Zu beachten ist außerdem, dass sich die Genehmigung zur Hühnerhaltung ausschließlich auf weibliche Hennen bezieht: Hähne dürfen in Wohngebieten generell nicht gehalten werden, da ihr Krähen als Lärmbelästigung angesehen wird.

Hühnerhaltung mit Nachbarn absprechen

Auch, wenn Hühner lieb und harmlos aussehen: sie können ganz schön laut werden. Ihr Gegacker kann solch einen Geräuschpegel erreichen, dass es die Nachbarn stören kann. Aus diesem Grund sollten diese um Erlaubnis gefragt werden. Sind sie gegen eine Hühnerhaltung, sollte man besser deren Wunsch respektieren – Ärger ist vorprogrammiert.

Wie viele Eier legt ein Huhn?

Im Durchschnitt sind von einer Henne 200 Eier jährlich zu erwarten, allerdings ist die Legefreudigkeit abhängig von der jeweiligen Rasse. Zwerghühner beispielsweise legen weniger Eier als große Rassen.

Für ausreichend Auslauf sorgen!

Selbst wenn die Nachbarschaft mit der Hühnerhaltung einverstanden ist: es ist notwendig, dass ausreichend Platz für die Hühner vorhanden ist. Der Auslaufplatz sollte mindestens 10 Quadratmeter groß sein und von allen Seiten geschlossen sein. Sinnvoll ist es, dass dieser Auslauf auch von oben geschlossen ist, damit die Hühner nicht auf die Idee kommen, davonzufliegen.

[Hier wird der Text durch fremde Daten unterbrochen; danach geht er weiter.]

- 4-hydroxyphenyllactate [cytosol] + H+ [cytosol] <=> H+ [extracellular] + 4-hydroxyphenyllactate [extracellular]. Transport of 3- (4-Hydroxyphenyl)Lactate (EC 3.1.1.4), no gene assigned.
- 3-(3-Hydroxy-Phenyl)Propionate Hydroxy Derivative Glucuronide [cytosol] <=> 3-(3-Hydroxy-Phenyl)Propionate Hydroxy Derivative Glucuronide [extracellular]. Transport of 3- (3-Hydroxy-Phenyl)Propionate Hydroxy Derivative Glucuronide into Urine (EC 3.1.1.4), no gene assigned. PMID 11375750.
- hydracrylate [cytosol] <=> hydracrylate [extracellular]. Transpot of 3-Hydroxypropionate (EC 3.1.1.4), no gene assigned.
- 3-methoxytyramine [cytosol] <=> 3-methoxytyramine [extracellular]. Transport of 3-Methoxytyramine, Diffusion (EC 3.1.1.4), no gene assigned.
- 3-ureidoisobutyrate [cytosol] <=> 3-ureidoisobutyrate [extracellular]. Transport of 3-Ureidoisobutyrate, Diffusion (EC 3.1.1.4), no gene assigned.
- 4-acetamidobutanoate [extracellular] <=> 4-acetamidobutanoate [cytosol]. Diffusion of 4-Acetamidobutanoate (EC 3.1.1.4), no gene assigned.
- gamma-butyrobetaine [cytosol] + Na+ [cytosol] <=> Na+ [extracellular] + gamma-butyrobetaine [extracellular]. Transport of 4- (Trimethylammonio)Butanoate, Sodium Symport (EC 3.1.1.4), no gene assigned.
- gamma-butyrobetaine [cytosol] + H+ [cytosol] <=> H+ [extracellular] + gamma-butyrobetaine [extracellular]. Transport of 4- (Trimethylammonio)Butanoate, Proton Symport (EC 3.1.1.4), no gene assigned.
- 5,6-Dihydrouracil [cytosol] + Na+ [cytosol] <=> Na+ [extracellular] + 5,6-Dihydrouracil [extracellular]. Transport of 5, 6-Dihydrouracil, Sodium Symport (EC 3.1.1.4), no gene assigned.
- 5,6-Dihydrouracil [cytosol] <=> 5,6-Dihydrouracil [extracellular]. Transport of 5, 6-Dihydrouracil, Diffusion (EC 3.1.1.4), no gene assigned.
- 5(S)-HPETE [cytosol] + ATP [cytosol] + H2O [cytosol] => ADP [cytosol] + H+ [cytosol] + Pi [cytosol] + 5(S)-HPETE [extracellular]. Transport of 5(S)-HPETE, Active Transport (EC 3.1.1.4), no gene assigned. PMID 9831619, 5555776, 23104810.
- 5(S)-HPETE [cytosol] <=> 5(S)-HPETE [extracellular]. Transport of 5(S)-HPETE, Diffusion (EC 3.1.1.4), no gene assigned.
- D-Arabitol [extracellular] <=> D-Arabitol [cytosol]. D-Arabitol Transport via Diffusion (EC 3.1.1.4), no gene assigned.
- H+ [extracellular] + D-Arabitol [extracellular] <=> H+ [cytosol] + D-Arabitol [cytosol]. D-Arabitol Transport in via Proton Symporter (EC 3.1.1.4), no gene assigned.
- N-acetyl-L-glutamate [cytosol] <=> N-acetyl-L-glutamate [extracellular]. Transport of N-Acetyl-L-Glutamate, Diffusion (EC 3.1.1.4), no gene assigned.
- Acetyl-Glycine [mitochondria] <=> Acetyl-Glycine [cytosol]. Intra-Cellular Transport of Acetyl-Glycine (EC 3.1.1.4), no gene assigned. PMID 24816252.
- Acetyl-Glycine [cytosol] <=> Acetyl-Glycine [extracellular]. Extracellular Transport of Acetyl-Glycine (EC 3.1.1.4), no gene assigned. PMID 24816252.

Optimal ist es natürlich, wenn den Hühnern Freilauf gewährt werden kann, so dass sie nach Herzenslust scharren und picken können, wo sie möchten.

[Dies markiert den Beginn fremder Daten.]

# Tp3g08740 targets

Organism: Thellungiella parvula
Source: PlantRegMap
Method: promoter motif matches that lie in conserved elements or pass the FunTFBS conservation filter

Targets with a functional binding site (FunTFBS) (31):
Tp5g30810 Tp5g02900 Tp3g13620 Tp3g17560 Tp1g24090 Tp3g04510 Tp3g28580 Tp3g19380 Tp4g00700 Tp2g09410 Tp3g11390 Tp6g34140 Tp7g34750 Tp4g16800 Tp4g23000 Tp5g15910 Tp6g27180 Tp7g00520 Tp7g20170 Tp7g24750 Tp3g04500 Tp7g30930 Tp3g08590 Tp1g07380 Tp7g30030
Tp4g11070 Tp5g02810 Tp3g22230 Tp7g27740 Tp2g02970 Tp5g14930

Targets with a motif in a conserved element (85):
Tp2g22880, Tp5g31910, Tp6g40220, Tp3g08740, Tp1g12040, Tp5g09400, Tp6g28480, Tp2g26070, Tp1g23600, Tp2g10300, Tp7g01520, Tp6g05380, Tp5g06270, Tp6g26220, Tp1g39640, Tp7g21490, Tp3g10210, Tp5g02440, Tp2g19100, Tp1g04500, Tp1g12740, Tp6g04480, Tp6g18430, Tp3g02100, Tp1g39860,
Tp3g02630, Tp5g01110, Tp3g04530, Tp1g17520, Tp2g19700, Tp4g17700, Tp3g17350, Tp3g06030, Tp6g26040, Tp1g16450, Tp4g16230, Tp1g16720, Tp3g15160, Tp3g06970, Tp1g18550, Tp4g22020, Tp3g08750, Tp1g24720, Tp7g26730, Tp1g36810, Tp4g14600, Tp7g34550, Tp5g29920, Tp5g12100, Tp6g25480,
Tp3g13540, Tp3g05840, Tp6g15400, Tp3g11590, Tp2g25670, Tp5g28270, Tp7g01920, Tp7g24940, Tp5g02000, Tp3g10680, Tp3g11530, Tp1g08720, Tp4g21910, Tp1g28670, Tp5g10870, Tp3g06010, Tp6g15360, Tp3g32910, Tp2g25430, Tp1g29180, Tp2g22220, Tp6g40460, Tp1g10180, Tp4g02420, Tp6g18890,
Tp2g10000, Tp3g31620, Tp7g28840, Tp5g34710, Tp7g29590, Tp2g18150, Tp5g07940, Tp1g20930, Tp1g36490, Tp2g12740
Organism: Rattus norvegicus

Inferred computationally, by protein orthology, from the curated human pathway; names of forms and residue numbers follow that pathway's proteins.

Steps in order, forming a cycle whose starting point here is arbitrary:

Step 1: LIAS synthesizes lipoyl-GCSH
Inputs: 4 H+ + LIAS:2(4Fe-4S) + octanoyl-K107-GCSH + 2 SAM + 2 FDX1 (ox.)
Outputs: Lipo-K107-GCSH + LIAS:4Fe-4S + 2 FDX1 (red.) + 2 H2S + 2 5dAde + 4 Fe3+ + 2 L-Met
Location: mitochondrial matrix
Catalysed by: LIAS:2(4Fe-4S), lipoate synthase activity (EC 2.8.1.8)
Where:
  LIAS:2(4Fe-4S) = complex of 2 4Fe-4S cluster, LIAS, NFU1
  4Fe-4S cluster = tetra-mu3-sulfido-tetrairon
  octanoyl-K107-GCSH: with N6-octanoyl-L-lysine at 107
  SAM = S-adenosyl-L-methionine zwitterion
  FDX1 (ox.) = complex of FDX1, (2Fe-2S)2+
  (2Fe-2S)2+ = di-mu-sulfido-diiron(2+)
  Lipo-K107-GCSH: with N6-lipoyl-L-lysine at 107
  LIAS:4Fe-4S = complex of 4Fe-4S cluster, LIAS, NFU1
  FDX1 (red.) = complex of FDX1, (2Fe-2S)(1+)
  (2Fe-2S)(1+) = di-mu-sulfido-diiron(1+)
  H2S = hydrosulfide
  5dAde = 5'-deoxyadenosine
  L-Met = L-methionine zwitterion
Evidence (PubMed): 22152680, 32508887, 11389890, 37481209, 36281303, 37453661
Follows, from another pathway: SLC25A26 exchanges cytosolic AdoMet for mitochondrial AdoHcy
Leads to: step 3, step 2

Step 2: LIPT1 transfers lipoyl group from lipoyl-GCSH to DLAT
Inputs: 2 Lipo-K107-GCSH + DLAT
Outputs: 2 GCSH + Lipo-K259-DLAT (Dlat)
Location: mitochondrial matrix
Catalysed by: LIPT1, obsolete N-acyltransferase activity (EC 2.3.1)
Where:
  Lipo-K259-DLAT (Dlat): with N6-lipoyl-L-lysine at 259
Evidence (PubMed): 31042466, 24341803, 10103005, 24256811, 29987032
Leads to: step 4

Step 3: LIPT1 transfers lipoyl group from lipoyl-GCSH to DBT/DLST
Inputs: Lipo-K107-GCSH + DBT/DLST
Outputs: GCSH + Lipoylated DBT/DLST
Location: mitochondrial matrix
Catalysed by: LIPT1, obsolete N-acyltransferase activity (EC 2.3.1)
Where:
  DBT/DLST = any of DBT, DLST
  Lipoylated DBT/DLST = any of Lipo-K110-DLST, Lipo-K105-DBT
  Lipo-K110-DLST: with N6-lipoyl-L-lysine at 110
  Lipo-K105-DBT: with N6-lipoyl-L-lysine at 105
Evidence (PubMed): 31042466, 24341803, 10103005, 24256811, 29987032
Leads to: step 4

Step 4: LIPT2 transfers octanoyl group to GCSH
Inputs: GCSH [mitochondrial matrix] + phospho-Ndufab1 [mitochondrial inner membrane]
Outputs: H+ [mitochondrial matrix] + octanoyl-K107-GCSH [mitochondrial matrix] + phospho-Ndufab1 [mitochondrial inner membrane]
Catalysed by: LIPT2 [mitochondrial matrix], lipoyl(octanoyl) transferase activity (EC 2.3.1.181)
Where:
  phospho-Ndufab1: with O-phosphopantetheine-L-serine at 112
Evidence (PubMed): 21846720, 19221180, 28757203, 19570983, 29987032
Leads to: step 1

Members (10): Dbt, Dlat, Dlst, Fdx1, Gcsh, Lias, Lipt1, Lipt2, Ndufab1, Nfu1

Pathway: Protein lipoylation
Reactome R-RNO-9857492; GO: protein lipoylation (GO:0009249)

Part of: Post-translational protein modification

Evidence (PubMed): 29339506, 36190515, 32508887, 19570983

Wie sollte der Hühnerstall aussehen?

Abgesehen von dem Auslauf, den die Hühner brauchen, benötigen sie natürlich einen Hühnerstall. Dieser sollte mindestens drei Quadratmeter groß sein, wenn man vier Hennen halten möchte. Je mehr Tiere es sein sollen, desto größer sollte der Hühnerstall sein. Zu beachten ist allerdings, dass Gruppen von vier bis fünf Hennen optimal sind.

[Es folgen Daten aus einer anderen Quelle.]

Type II secretion/Type IV pili in Sulfidibacter corallicola M133

Genome GCF_017498545.1 (Acidobacteriota); 17 of 27 orthologous groups present.

- FimT, Type IV pilus assembly protein FimT or FimU (COG4970): J3U87_RS06355 (WP_272932469.1, 215 aa), J3U87_RS18380 (WP_237377240.1, 187 aa)
- GspD, Type II/type III secretion systems/type IV pilus secretin GspD/PulD/PilQ/YscC/InvG/EscC/HrcC,GspD/ SctC family (COG1450): J3U87_RS00765 (WP_237381113.1, 766 aa), J3U87_RS01575 (WP_237381267.1, 595 aa), J3U87_RS12985 (WP_237383471.1, 748 aa), J3U87_RS16970 (WP_237384245.1, 785 aa), J3U87_RS31665 (WP_237379810.1, 753 aa)
- GspE, Type II secretion system/type IV pilus assembly ATPase GspE/PulE/PilB (COG2804): J3U87_RS01840 (WP_237381319.1, 776 aa), J3U87_RS10335 (WP_237382968.1, 539 aa), J3U87_RS11120 (WP_237383108.1, 576 aa), J3U87_RS12840 (WP_237383442.1, 223 aa), J3U87_RS12940 (WP_237383462.1, 595 aa), J3U87_RS14570 (WP_237383783.1, 632 aa), J3U87_RS16995 (WP_237384250.1, 527 aa), J3U87_RS21390 (WP_237377813.1, 594 aa), J3U87_RS31660 (WP_237379809.1, 460 aa)
- GspF, Type II secretion system/type IV pilus membrane platform protein GspF/PulF/PilC (COG1459): J3U87_RS11110 (WP_237383106.1, 399 aa), J3U87_RS12945 (WP_237383463.1, 410 aa), J3U87_RS16245 (WP_237384104.1, 415 aa), J3U87_RS17000 (WP_237384251.1, 399 aa), J3U87_RS31650 (WP_237379807.1, 392 aa)
- GspL, Type II secretion system/type IV pilus alignment protein GspL/PulL/PilM (COG4972): J3U87_RS11175 (WP_237383118.1, 344 aa), J3U87_RS12975 (WP_237383469.1, 470 aa)
- GspM, Type II secretion system/type IV pilus alignment protein GspM/PulM/PilN (COG3166): J3U87_RS11170 (WP_237383117.1, 235 aa), J3U87_RS12975 (WP_237383469.1, 470 aa)
- GspO, Type II secretion system/type IV prepilin peptidase GspO/PulO/PilD (COG1989): J3U87_RS06645 (WP_237382251.1, 289 aa), J3U87_RS19795 (WP_237377508.1, 151 aa)
- GspO, Type II secretion system/type IV prepilin peptidase GspO/PulO/PilD (COG2165): J3U87_RS06345 (WP_237382191.1, 442 aa), J3U87_RS11095 (WP_237383103.1, 138 aa), J3U87_RS12950 (WP_237383464.1, 140 aa), J3U87_RS12960 (WP_237383466.1, 143 aa), J3U87_RS12965 (WP_237383467.1, 361 aa), J3U87_RS16960 (WP_237384243.1, 137 aa), J3U87_RS16965 (WP_237384244.1, 160 aa), J3U87_RS31655 (WP_237379808.1, 138 aa), J3U87_RS34120 (WP_237380543.1, 143 aa)
- ComE, Type II secretion system/DNA uptake membrane channel ComE/HofQ (COG4796): J3U87_RS11155 (WP_237383114.1, 930 aa), J3U87_RS19505 (WP_237377452.1, 215 aa)
- PilO, Type II secretion system/type IV pilus alignment protein PilO (COG3167): J3U87_RS11165 (WP_237383116.1, 210 aa), J3U87_RS16980 (WP_237384247.1, 186 aa)
- FimV, Type IV pilus assembly protein FimV (COG3170): J3U87_RS03090 (WP_237381562.1, 2028 aa), J3U87_RS21975 (WP_237377925.1, 3690 aa)
- PilA, Type IV pilus major pilin PilA (COG4969): J3U87_RS34460 (WP_237380669.1, 175 aa), J3U87_RS35095 (WP_272932440.1, 182 aa)
- PilE, Type IV pilus minor pilin/pseudopilin PilE (COG4968): J3U87_RS34965 (WP_272932468.1, 154 aa)
- PilF, Type IV pilus assembly pilotin PilF, contains TPR repeats (COG3063): J3U87_RS01730 (WP_237381298.1, 740 aa), J3U87_RS02190 (WP_237381386.1, 1077 aa), J3U87_RS02430 (WP_237381434.1, 768 aa), J3U87_RS02930 (WP_237381530.1, 1188 aa), J3U87_RS03240 (WP_237381592.1, 993 aa), J3U87_RS03340 (WP_237381612.1, 965 aa), J3U87_RS03505 (WP_237381644.1, 1027 aa), J3U87_RS05320 (WP_237381995.1, 1049 aa), J3U87_RS05645 (WP_237382058.1, 631 aa), J3U87_RS07985 (WP_237382512.1, 1074 aa), J3U87_RS08365 (WP_237382586.1, 944 aa), J3U87_RS10310 (WP_237382963.1, 267 aa), J3U87_RS10365 (WP_237382974.1, 152 aa), J3U87_RS10460 (WP_237382992.1, 766 aa), J3U87_RS10725 (WP_237383040.1, 735 aa), J3U87_RS10870 (WP_237383062.1, 612 aa), J3U87_RS13120 (WP_237383498.1, 1196 aa), J3U87_RS14490 (WP_237383768.1, 873 aa), J3U87_RS17450 (WP_237384336.1, 1021 aa), J3U87_RS18250 (WP_237377217.1, 850 aa), J3U87_RS21905 (WP_237377913.1, 1040 aa), J3U87_RS23445 (WP_237378210.1, 1225 aa), J3U87_RS23455 (WP_237378212.1, 1204 aa), J3U87_RS24880 (WP_237378490.1, 917 aa), J3U87_RS25535 (WP_237378618.1, 974 aa), J3U87_RS25625 (WP_237378636.1, 482 aa), J3U87_RS27360 (WP_237378965.1, 378 aa), J3U87_RS29530 (WP_237379388.1, 1151 aa), J3U87_RS31315 (WP_237379740.1, 308 aa), J3U87_RS33805 (WP_237380422.1, 973 aa), J3U87_RS34530 (WP_237380695.1, 935 aa), J3U87_RS34540 (WP_237380698.1, 1178 aa), J3U87_RS34995 (WP_272932478.1, 935 aa)
- PilT, Type IV pilus retraction ATPase PilT/PilU (COG2805): J3U87_RS08965 (WP_237382701.1, 394 aa), J3U87_RS09700 (WP_237382845.1, 416 aa), J3U87_RS10580 (WP_237383015.1, 360 aa), J3U87_RS10585 (WP_237383016.1, 558 aa), J3U87_RS11115 (WP_237383107.1, 380 aa), J3U87_RS15185 (WP_237383900.1, 465 aa), J3U87_RS21500 (WP_237377834.1, 347 aa), J3U87_RS21505 (WP_237377835.1, 522 aa)
- PilV, Type IV pilus minor pilin/pseudopilin PilV (COG4967): J3U87_RS06350 (WP_237382192.1, 176 aa)
- PilY1, Type IV pilus tip-associated adhesin PilY1 (COG3419): J3U87_RS06335 (WP_237382189.1, 1369 aa), J3U87_RS06365 (WP_237382195.1, 1365 aa)
Not found in this genome: EpsS (COG6003), GspC (COG3031), GspN (COG6001), GspS (COG6002), PulJ (COG4795), PilJ (COG6004), PilW (COG4966), PilX (COG4726), PilX2 (COG6006), PilY2 (COG6005)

Das Hühnerhaus sollte sowohl erhöhte Sitzstangen als auch Futternäpfe, Wasserschüsseln und Nester enthalten. Damit der Boden nicht feucht wird, muss das Häuschen erhöht stehen, mit Einstreu versehen und zudem komplett gegen Kälte im Winter isoliert sein.

Der Hühnerstall kann sowohl fest als auch mobil sein. Feste Ställe haben den Nachteil, dass der Boden um sie herum irgendwann arg zerstört sein wird; mobile Ställe hingegen werden einfach an eine andere Stelle geschoben.

Hühnerhaltung im eigenen Garten: Was ist noch zu beachten?

  • Futter, Wasser sowie die Einstreu müssen vor Wildvögeln geschützt werden.
  • Hühner sind ein wenig krankheitsanfällig. Aus diesem Grund besteht die gesetzliche Pflicht, das zuständige Veterinäramt darüber zu informieren, dass man Hühner hält.
  • Stall und Auslauf müssen immer sauber gehalten werden.
  • Generell sollte auf eine artgerechte Tierhaltung geachtet werden.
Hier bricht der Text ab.